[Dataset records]
Lysine degradation - Corynebacterium ulcerans 131002
KEGG pathway cuj00310
Organism: Corynebacterium ulcerans 131002 (Prokaryotes > Bacteria > Actinomycetota > Corynebacterium)
Class: Metabolism > Amino acid metabolism

Reactions:
* 5-Aminopentanoate <=> 5-Oxopentanoate. 5-Aminopentanoate + 2-Oxoglutarate <=> 5-Oxopentanoate + L-Glutamate (R02274, EC 2.6.1.48). Catalysed by 4-aminobutyrate aminotransferase / (S)-3-amino-2-methylpropionate transaminase / 5-aminovalerate transaminase: gabT (CUL131002_2197c).
* 5-Oxopentanoate <=> Glutarate. 5-Oxopentanoate + NAD+ + H2O <=> Glutarate + NADH + H+ (R02401, EC 1.2.1.20). Catalysed by succinate-semialdehyde dehydrogenase / glutarate-semialdehyde dehydrogenase: CUL131002_2196c, CUL131002_2199c, CUL131002_2049c, gabD (CUL131002_0696).
* Enzyme N6-(dihydrolipoyl)lysine => Enzyme N6-(lipoyl)lysine. Enzyme N6-(dihydrolipoyl)lysine + NAD+ <=> Enzyme N6-(lipoyl)lysine + NADH + H+ (R07618, EC 1.8.1.4). Catalysed by dihydrolipoyl dehydrogenase: lpd (CUL131002_0283).
- 2 H+ + ATP + Propionate -> Diphosphate + Propinol Adenylate in the cytosol. Propanoate:Coa Ligase (AMP-Forming) Ec:6.2.1.1 Ec:6.2.1.17, encoded by ACSS3 or ACSS2 or ACSS1.
- CoA + Propinol Adenylate -> 2 H+ + AMP + Propanoyl Coenzyme A in the cytosol. Propinol Adenylate:Coa Ligase (AMP-Forming) Ec:6.2.1.17 Ec:6.2.1.1, encoded by ACSS3 or ACSS2 or ACSS1.
- NAD+ + Methanol <-> H+ + NADH + Formaldehyde in the cytosol. Alcohol Dehydrogenase (Methanol) (EC 1.1.1.244), encoded by (ADH1A) or (ADH7) or (ADH6) or (ADH1B and ADH1A) or (ADH1B and ADH1C) or (ADH5) or (ADH4) or (ADH1C and ADH1A) or (ADH1B) or (ADHFE1) or (PTGR3) or (ADH1C) or (PTGR3).
- H2O + NAD+ + D-Glyceraldehyde <-> 2 H+ + NADH + D-Glycerate in the cytosol. D-Glyceraldehyde:NAD+ Oxidoreductase Ec:1.2.1.3, encoded by ALDH3A2 or ALDH2 or ALDH1B1 or ALDH9A1 or ALDH7A1.
- ATP + D-Glycerate -> H+ + ADP + 3-Phospho-D-Glycerate in the cytosol. ATP:(R)-Glycerate 3-Phosphotransferase Ec:2.7.1.31, encoded by GLYCTK.
- De-Fuc Form Of Pa6 (Wo Peptide Linkage) [cytosol] <-> De-Fuc Form Of Pa6 (Wo Peptide Linkage) [lysosome]. Transport of De-Fuc Form of Pa6, Lysosomal, no gene assigned.
- H+ + GTP + Erythro-5-Hydroxy-L-Lysine <-> GDP + 5-Phosphonooxy-L-Lysine in the cytosol. GTP:5-Hydroxy-L-Lysine O-Phosphotransferase, encoded by HYKK.
- H2O + 5-Phosphonooxy-L-Lysine -> Ammonium + H+ + Orthophosphate + L-Allysine in the cytosol. 5-Phosphonooxy-L-Lysine Phospho-Lyase, encoded by PHYKPL.
- H2O + Lactose-6P -> Orthophosphate + Lactose in the extracellular space. Beta-Galactosidase, encoded by LCT or GLB1L or GLB1.
- NADH + 2 Ferricytochrome B5 -> H+ + NAD+ + 2 Ferrocytochrome B5 in the cytosol. NADH:Ferricytochrome-B5 Oxidoreductase, encoded by CYB5R3 or CYB5R1 or CYB5R2.
- Oxygen + Palmitoyl Coenzyme A (N-C16:0 Coenzyme A) + 2 Ferrocytochrome B5 -> 2 H2O + Palmitoleyl Coenzyme A + 2 Ferricytochrome B5 in the cytosol. Steroyl Coenzyme A, Hydrogen-Donor:Oxygen Oxidoreductase Polyunsaturated Fatty Acid Biosynthesis, encoded by SCD or SCD5.
- Oxygen + Stearoyl Coenzyme A (N-C18:0 Coenzyme A) + 2 Ferrocytochrome B5 -> 2 H2O + Octadecenoyl Coenzyme A (N-C18:1 Coenzyme A) + 2 Ferricytochrome B5 in the cytosol. Steroyl Coenzyme A, Hydrogen-Donor:Oxygen Oxidoreductase Polyunsaturated Fatty Acid Biosynthesis, encoded by SCD or SCD5.
- Octadecenoyl Coenzyme A (N-C18:1 Coenzyme A) + Glycerol 3-Phosphate -> CoA + 1-(9Z-Octadecenoyl)-Sn-Glycero-3-Phosphate in the cytosol. Glycerol-3-Phosphate 1-O-Acyltransferase, encoded by GPAT3 or GPAT4.
- Cholesterol + Palmitoyl Coenzyme A (N-C16:0 Coenzyme A) -> CoA + Cholest-5-En-3Beta-Yl Hexadecanoate in the endoplasmic reticulum. Sterol O-Acyltransferase, encoded by SOAT1 or SOAT2.
- H2O + Cholest-5-En-3Beta-Yl Hexadecanoate -> H+ + Cholesterol + Hexadecanoate (N-C16:0) in the endoplasmic reticulum. Sterol Esterase, encoded by LIPA or CEL.
- Cholesterol + Trans-Hexadec-2-Enoyl Coenzyme A -> CoA + Cholest-5-En-3Beta-Yl (9Z-Hexadecenoate) in the endoplasmic reticulum. Sterol O-Acyltransferase, encoded by SOAT1 or SOAT2.
- H2O + Cholest-5-En-3Beta-Yl (9Z-Hexadecenoate) -> H+ + Cholesterol + Hexadecenoate (N-C16:1) in the endoplasmic reticulum. Sterol Esterase, encoded by LIPA or CEL.
- Cholesterol + Stearoyl Coenzyme A (N-C18:0 Coenzyme A) -> CoA + Cholest-5-En-3Beta-Yl Octadecanoate in the endoplasmic reticulum. Sterol O-Acyltransferase, encoded by SOAT1 or SOAT2.
- H2O + Cholest-5-En-3Beta-Yl Octadecanoate -> Cholesterol + Stearidonic Acid C18:4, N-3 in the endoplasmic reticulum. Sterol Esterase, encoded by LIPA or CEL.
- Cholesterol + Octadecenoyl Coenzyme A (N-C18:1 Coenzyme A) -> CoA + Cholest-5-En-3B-Yl (9Z-Octadecenoate) in the endoplasmic reticulum. Sterol O-Acyltransferase, encoded by SOAT1 or SOAT2.
- H2O + Cholest-5-En-3B-Yl (9Z-Octadecenoate) -> H+ + Cholesterol + Octadecenoate (N-C18:1) in the endoplasmic reticulum. Sterol Esterase, encoded by LIPA or CEL.
- Cholesterol + Linoleic Coenzyme A -> CoA + Cholest-5-En-3Beta-Yl (9Z,12Z-Octadecadienoate) in the endoplasmic reticulum. Sterol O-Acyltransferase, encoded by SOAT1 or SOAT2.
- H2O + Cholest-5-En-3Beta-Yl (9Z,12Z-Octadecadienoate) -> H+ + Cholesterol + Linoleate in the endoplasmic reticulum. Sterol Esterase, encoded by LIPA or CEL.
- Cholesterol + Gamma-Linolenoyl Coenzyme A -> CoA + Cholest-5-En-3Beta-Yl (9Z,12Z,15Z-Octadecatrienoate) in the endoplasmic reticulum. Sterol O-Acyltransferase, encoded by SOAT1 or SOAT2.
- H2O + Cholest-5-En-3Beta-Yl (9Z,12Z,15Z-Octadecatrienoate) -> H+ + Cholesterol + Alpha-Linolenate in the endoplasmic reticulum. Sterol Esterase, encoded by LIPA or CEL.
- Cholesterol + Gamma-Linolenoyl Coenzyme A -> CoA + Cholesterol-Ester-Gamma-Lin in the endoplasmic reticulum. Sterol O-Acyltransferase, encoded by SOAT1 or SOAT2.
- H2O + Cholesterol-Ester-Gamma-Lin -> H+ + Cholesterol + Gamma-Linolenate in the endoplasmic reticulum. Sterol Esterase, encoded by LIPA or CEL.
- Cholesterol + Arachidonoyl Coenzyme A -> CoA + Cholest-5-En-3Beta-Yl (5Z,8Z,11Z,14Z-Eicosatetraenoate) in the endoplasmic reticulum. Sterol O-Acyltransferase, encoded by SOAT1 or SOAT2.
- H2O + Cholest-5-En-3Beta-Yl (5Z,8Z,11Z,14Z-Eicosatetraenoate) -> Arachidonate + H+ + Cholesterol in the endoplasmic reticulum. Sterol Esterase, encoded by LIPA or CEL.
- 4 ATP + 2 Phosphorylase-B -> 4 ADP + Phosphorylase-A in the cytosol. ATP:Phosphorylase-B Phosphotransferase;, encoded by PHKA2 or PHKA1 or PHKB or PHKG2 or PHKG1 or CALM1.
- 4 H2O + Phosphorylase-A -> 4 Orthophosphate + 2 Phosphorylase-B in the cytosol. [Phosphorylase A] Phosphohydrolase;, no gene assigned.
- H+ + ATP + Myosin-Light-Chain -> ADP + Myosin-Light-Chain-Phosphate in the cytosol. ATP:Myosin-Light-Chain O-Phosphotransferase, encoded by MYLK or MYLK2 or OBSL1 or MYLK3 or MYLK4.
- H2O + Myosin-Light-Chain-Phosphate -> Orthophosphate + Myosin-Light-Chain in the cytosol. [Myosin-Light-Chain]-Phosphate Phosphohydrolase, no gene assigned.
- H2O + [Pyruvate Dehydrogenase (Acetyl-Transferring)] Phosphate -> Orthophosphate + [Pyruvate Dehydrogenase (Acetyl-Transferring)] in the cytosol. [Pyruvate Dehydrogenase (Lipoamide)]-Phosphate Phosphohydrolase, encoded by PDP1 or PDP2.
- H+ + ATP + [Pyruvate Dehydrogenase (Acetyl-Transferring)] -> ADP + [Pyruvate Dehydrogenase (Acetyl-Transferring)] Phosphate in the cytosol. ATP:[Pyruvate Dehydrogenase (Lipoamide)] Phosphotransferase, encoded by PDK4 or PDK2 or PDK3 or PDK1.
- ATP + Protein -> ADP + Phosphoprotein in the cytosol. Non-Specific Serine/Threonine Protein Kinase, encoded by CAMKK1 or PRKAR2B or MAP3K14 or MAP3K9 or CDKL3 or MARK4 or CDKL5 or CAMK1G or CDK11A or DYRK4 or MAP4K3 or MAP4K5 or CLK1 or PRKCH or VRK2 or MAP2K3 or DAPK2 or TRIO or MAPK9 or EIF2AK2 or CDK14 or CAMK2B or RIOK2 or CDK17 or WNK1 or HIPK2 or PKN2 or MAP2K4 or SLK or PRKCQ or CDK13 or PRKCZ or ROCK1 or MAST4 or MAPK6 or TESK2 or CSNK2A2 or CAMK2A or MAP4K4 or RPS6KA2 or MYO3B or PRKACA or RPS6KA6 or SPEG or MARK2 or STK10 or MAP3K13 or NUAK1 or MARK3 or MAP2K7 or PAK3 or ARAF or MKNK1 or MOK or STK17B or ULK2 or MAP3K4 or MAST2 or EIF2AK1 or NLK or AURKA or MAPKAPK5 or IRAK3 or MAP3K20 or TRPM7 or MAP3K1 or MYO3A or SRPK1 or CDC7 or MAST3 or MKNK2 or MAPK1 or CDKL1 or VRK1 or RPS6KA5 or SGK2 or STK4 or CSNK2A1 or PAK5 or RIOK3 or PIM2 or CDK16 or STK24 or MAPK3 or SGK3 or RIPK2 or IKBKB or STK3 or MAP4K1 or DMPK or VRK3 or AURKC or DYRK1B or AKT2 or PRKD2 or MAST1 or CDK6 or PRKAG2 or LIMK1 or TGFBR1 or TESK1 or MAPK8 or BMPR1A or MAP3K8 or RPS6KB1 or PRKAR1A or MAP2K6 or MAPK10 or HIPK3 or CAMKK2 or MAK or MAPK14 or STK38 or CILK1 or PRP4K or TTK or CERT1 or CLK4 or CSNK1A1 or PRKAR2A or NEK11 or MAPKAPK3 or ACVR2B or NEK4 or ACVR1 or STK16 or PASK or STK25 or PRKD3 or AAK1 or MARK1 or AKT3 or CDK18 or NEK2 or RPS6KA1 or STK11 or SGK1 or TRPM6 or NEK6 or NEK9 or MASTL or ACVR2A or CIT or PKN1 or CDK2 or ACVR1C or RIOK1 or GTF2F1 or STK35 or WNK4 or PRKCG or MAP2K2 or DYRK2 or PKMYT1 or EIF2AK4 or RIPK3 or PRKCSH or STK33 or PAK4 or MAP3K10 or PNCK or LATS1 or PRKAB2 or RAF1 or PRKAA1 or CDK8 or DSTYK or DCLK1 or CSNK1G2 or CDK7 or IRAK2 or CAMK1 or ROCK2 or ERN2 or STK26 or TAOK3 or SRPK2 or MAP3K7 or AMHR2 or CDK4 or ACVR1B or NEK3 or RPS6KC1 or CDK9 or PRPF4 or PIM1 or RIPK1 or NEK1 or MAP2K5 or PAK6 or CDK15 or PRKG2 or BMPR1B or BMP2K or CDKL2 or ACVRL1 or MAP3K12 or TSSK4 or ULK3 or PDPK1 or MINK1 or CSNK1D or MAPK4 or HUNK or AKT1 or PLK4 or MAP3K6 or PRKACB or IKBKE or DYRK3 or MAP3K21 or CDC42BPA or CAMK2D or PLK2 or MYLK4 or TLK2 or CASK or TAF1 or PSKH2 or CAMK2G or PAK1 or ATM or CHEK1 or TAOK2 or LATS2 or CSNK1G3 or NEK7 or UHMK1 or CAMK4 or STK32B or PRKCA or LRRK1 or TNIK or CDK19 or TTN or CDK20 or MAPK13 or BUB1B or SMG1 or DYRK1A or BRAF or PINK1 or PSKH1 or KALRN or PKN3 or BRSK1 or TAOK1 or SIK3 or NEK8 or RPS6KA4 or PRKAA2 or TSSK3 or MAPKAPK2 or HIPK1 or STK36 or TGFBR2 or NUAK2 or PRKCI or SNRK or PRKCD or STK17A or CDK5 or FASTK or PRKACG or WNK2 or MELK or STK32C or ILK or WEE1 or MAPK7 or PRKCB or PLK1 or CDK12 or DAPK3 or ULK4 or MAP4K2 or PBK or MLKL or MAP2K1 or CSNK1G1 or STK32A or BUB1 or MAP3K2 or SIK2 or CDK1 or DCLK2 or PRKCE or CDC42BPG or EIF2AK3 or TP53RK or MOS or OXSR1 or MAP3K11 or PLK3 or BRSK2 or ATR or RPS6KB2 or CLK2 or ULK1 or RPS6KA3 or TSSK6 or ERN1 or GAK or AURKB or CLK3 or CSNK1A1L or PAK2 or MAP3K15 or MAPK15 or LMTK1 or LIMK2 or CAMK1D or RIPK4 or TBK1 or CHEK2 or PRKX or IRAK1 or PRKD1 or SRPK3 or CDK10 or MAPK11 or PRKG1 or BCR or MAPK12 or PRKAR1B or SBK1 or LRRK2 or STK31 or PIK3R4 or WNK3 or DAPK1 or NEK5 or MAP3K5 or IRAK4 or PIM3 or TLK1 or STK39 or CDC42BPB or MAP3K3 or BMPR2 or WHR1 or CSNK2B or CDKL4 or TSSK2 or STK38L or TSSK1B or CHUK or CSNK1E or WEE2 or CDK11B or CDK3 or PRKDC.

EXERCISE GOAL
Please, from the entries above, set down exactly the lines from the one containing "- H+ + ATP + Myosin-Light-Chain" through the one containing "- H+ + ATP + [Pyruvate", and only those.

EXPECTED ANSWER
- H+ + ATP + Myosin-Light-Chain -> ADP + Myosin-Light-Chain-Phosphate in the cytosol. ATP:Myosin-Light-Chain O-Phosphotransferase, encoded by MYLK or MYLK2 or OBSL1 or MYLK3 or MYLK4.
- H2O + Myosin-Light-Chain-Phosphate -> Orthophosphate + Myosin-Light-Chain in the cytosol. [Myosin-Light-Chain]-Phosphate Phosphohydrolase, no gene assigned.
- H2O + [Pyruvate Dehydrogenase (Acetyl-Transferring)] Phosphate -> Orthophosphate + [Pyruvate Dehydrogenase (Acetyl-Transferring)] in the cytosol. [Pyruvate Dehydrogenase (Lipoamide)]-Phosphate Phosphohydrolase, encoded by PDP1 or PDP2.
- H+ + ATP + [Pyruvate Dehydrogenase (Acetyl-Transferring)] -> ADP + [Pyruvate Dehydrogenase (Acetyl-Transferring)] Phosphate in the cytosol. ATP:[Pyruvate Dehydrogenase (Lipoamide)] Phosphotransferase, encoded by PDK4 or PDK2 or PDK3 or PDK1.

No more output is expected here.